L'inquiétude engendrée par l'encéphalopathie spongiforme bovine ne semble pas avoir motivé l'instauration du programme de mise en marché de l'Angus. Le directeur du développement du Centre d'information sur le boeuf pour le Québec, Martin Lemoyne, croit que le public a toujours eu confiance en la qualité du boeuf canadien, même au plus fort de la crise en 2003. «À ce moment, nous étions le seul pays où la consommation a légèrement augmenté. Le programme Angus n'a rien à y voir. Les supermarchés souhaitent tout simplement présenter un produit qui se démarque par sa qualité», dit-il.

Écoles de pensée

Le marché du boeuf est dominé à 85 % par les chaînes d'alimentation. La publicisation du boeuf Angus par deux de ses représentants pourrait laisser sous-entendre que cette race est le nec plus ultra des viandes bovines. «C'est un positionnement d'entreprise. Les grands marchés d'alimentation influencent les choix des consommateurs. Avant, on parlait beaucoup du boeuf d'Alberta. Maintenant, la mode est au boeuf Angus. Il y a différentes écoles de pensée quant au meilleur boeuf», explique Denise Audet, agente de communication pour la Fédération des producteurs de bovins du Québec. Martin Lemoyne ajoute qu'«il est possible de s'assurer d'une qualité supérieure de boeuf, mais [qu']il serait illusoire de décrire un boeuf comme étant le meilleur. Tous les goûts sont dans la nature!». Les Français sont ainsi abonnés au Charolais, tandis que les Japonais ne jurent que par le Wagyu.

Plusieurs autres races de boeufs, aux critères de production aussi élevés que ceux de l'Angus, paissent dans les champs du Québec. La première édition de l'événement «Boeuf et compagnie», qui a lieu les 7 et 8 octobre prochains dans le cadre de l'Expo-Boeuf à Victoriaville, permettra au public de faire la dégustation de 12 races en provenance de toutes les régions du Québec.
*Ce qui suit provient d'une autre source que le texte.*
AGORA2 Campylobacter coli LMG 23341: Ubiquinone and other terpenoid-quinone biosynthesis
Organism: Campylobacter coli LMG 23341
19 reactions and 8 genes.

- 2-Demethylmenaquinone 8 + S-Adenosyl-L-methionine <-> S-Adenosyl-L-homocysteine + H+ + Menaquinone 8 in the cytosol. S-adenosylmethione:2-demthylmenaquinone methyltransferase (menaquinone 8), encoded by 887304.3.196.peg. MetaNetX MNXR68360.
- chorismate -> 3-[(1-Carboxyvinyl)oxy]benzoate + H2O in the cytosol. Chorismate dehydratase, encoded by 887304.3.518.peg.
- 3-[(1-Carboxyvinyl)oxy]benzoate + S-Adenosyl-L-methionine + H2O -> 6-Amino-6-deoxyfutalosine + Bicarbonate + L-methionine in the cytosol. Aminodeoxyfutalosine synthase, encoded by 887304.3.474.peg.
- 6-Amino-6-deoxyfutalosine + H2O -> Futalosinate + Ammonium in the cytosol. Aminodeoxyfutalosine deaminase, encoded by 887304.3.1509.peg.
- Futalosinate + H2O -> Dehypoxanthine futalosinate + Hypoxanthine in the cytosol. Futalosine hydrolase, encoded by 887304.3.1509.peg.
- S-Adenosyl-L-methionine + Dehypoxanthine futalosinate -> Cyclic dehypoxanthine futalosine + 5-Deoxyadenosine + H+ + L-methionine in the cytosol. Dehypoxanthine futalosine:S-adenosyl-L-methionine oxidoreductase (cyclizing), encoded by 887304.3.1347.peg.
- Cyclic dehypoxanthine futalosine -> 1,4-dihydroxy-6-naphthoate + D-Glyceraldehyde in the cytosol. 1,4-dihydroxy-6-naphthoate synthase (predicted reaction), encoded by 887304.3.813.peg.
- 1,4-dihydroxy-6-naphthoate + H+ + all-trans-Octaprenyl diphosphate -> 2-Demethylmenaquinol 8 + CO2 + Diphosphate in the cytosol. 1,4-dihydroxy-6-naphthoate octaprenyltransferase (predicted reaction), encoded by 887304.3.740.peg or 887304.3.1263.peg.
- 2-Demethylmenaquinol 8 + S-Adenosyl-L-methionine -> S-Adenosyl-L-homocysteine + H+ + Menaquinol 8 in the cytosol. S-adenosylmethione:2-demthylmenaquinole methyltransferase (menaquinone 8) (EC 2.1.1.163), no gene assigned. MetaNetX MNXR710.
- 6-Amino-6-deoxyfutalosine + H2O -> Adenine + Dehypoxanthine futalosinate + H+ in the cytosol. Aminodeoxyfutalosine nucleosidase, encoded by 887304.3.1509.peg.
- chorismate -> 4-hydroxybenzoate + Pyruvate in the cytosol. Chorismate pyruvate lyase (EC 4.1.3.40), no gene assigned. MetaNetX MNXR1161.
- 4-hydroxybenzoate + all-trans-Octaprenyl diphosphate -> 3-Octaprenyl-4-hydroxybenzoate + Diphosphate in the cytosol. Hydroxybenzoate octaprenyltransferase (EC 2.5.1.39), no gene assigned. MetaNetX MNXR55621.
- 3-Octaprenyl-4-hydroxybenzoate + H+ -> 2-Octaprenylphenol + CO2 in the cytosol. Octaprenyl-hydroxybenzoate decarboxylase (EC 4.1.1.-), no gene assigned. MetaNetX MNXR3978.
- 2-Octaprenylphenol + 2 ATP + 3 H2O + NAD+ -> 2-Octaprenyl-6-hydroxyphenol + 2 ADP + 3 H+ + NADH + 2 phosphate in the cytosol. 2-Octaprenylphenol hydroxylase (anaerobic), no gene assigned. MetaNetX MNXR3981.
- 2-Octaprenyl-6-hydroxyphenol + S-Adenosyl-L-methionine -> 2-Octaprenyl-6-methoxyphenol + S-Adenosyl-L-homocysteine + H+ in the cytosol. 2-octaprenyl-6-hydroxyphenol methylase (EC 2.1.1.222, 2.1.1.64), no gene assigned. MetaNetX MNXR3953.
- 2-Octaprenyl-6-methoxyphenol + 2 ATP + 3 H2O + NAD+ -> 2-Octaprenyl-6-methoxy-1,4-benzoquinol + 2 ADP + 3 H+ + NADH + 2 phosphate in the cytosol. 2-octaprenyl-6-methoxyphenol hydroxylase (anaerobic) (EC 1.14.13.-), no gene assigned.
- 2-Octaprenyl-6-methoxy-1,4-benzoquinol + S-Adenosyl-L-methionine -> 2-Octaprenyl-3-methyl-6-methoxy- 1,4-benzoquinol + S-Adenosyl-L-homocysteine + H+ in the cytosol. 2-Octaprenyl-6-methoxy-benzoquinol methylase (EC 2.1.1.201), no gene assigned. MetaNetX MNXR69584.
- 2-Octaprenyl-3-methyl-6-methoxy- 1,4-benzoquinol + 2 ATP + 3 H2O + NAD+ -> 2-Octaprenyl-3-methyl-5-hydroxy-6-methoxy-1,4-benzoquinol + 2 ADP + 3 H+ + NADH + 2 phosphate in the cytosol. 2-Octaprenyl-3-methyl-6-methoxy-1,4-benzoquinol hydroxylase (anaerobic) (EC 1.14.13.-), no gene assigned. MetaNetX MNXR69587.
- 2-Octaprenyl-3-methyl-5-hydroxy-6-methoxy-1,4-benzoquinol + S-Adenosyl-L-methionine -> S-Adenosyl-L-homocysteine + H+ + Ubiquinol-8 in the cytosol. 3-Dimethylubiquinonol 3-methyltransferase (EC 2.1.1.64), no gene assigned. MetaNetX MNXR1632.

Les boeufs Limousin, Highland, Hereford et, bien entendu, Angus, s'y côtoieront. Les amateurs de viandes bovines y trouveront également le nouveau boeuf Qualité Plus, nourri au maïs et élevé dans le plus strict respect du bien-être animal. Si les supermarchés misent sur l'Angus pour le moment, les consommateurs québécois, eux, ont encore beaucoup à découvrir.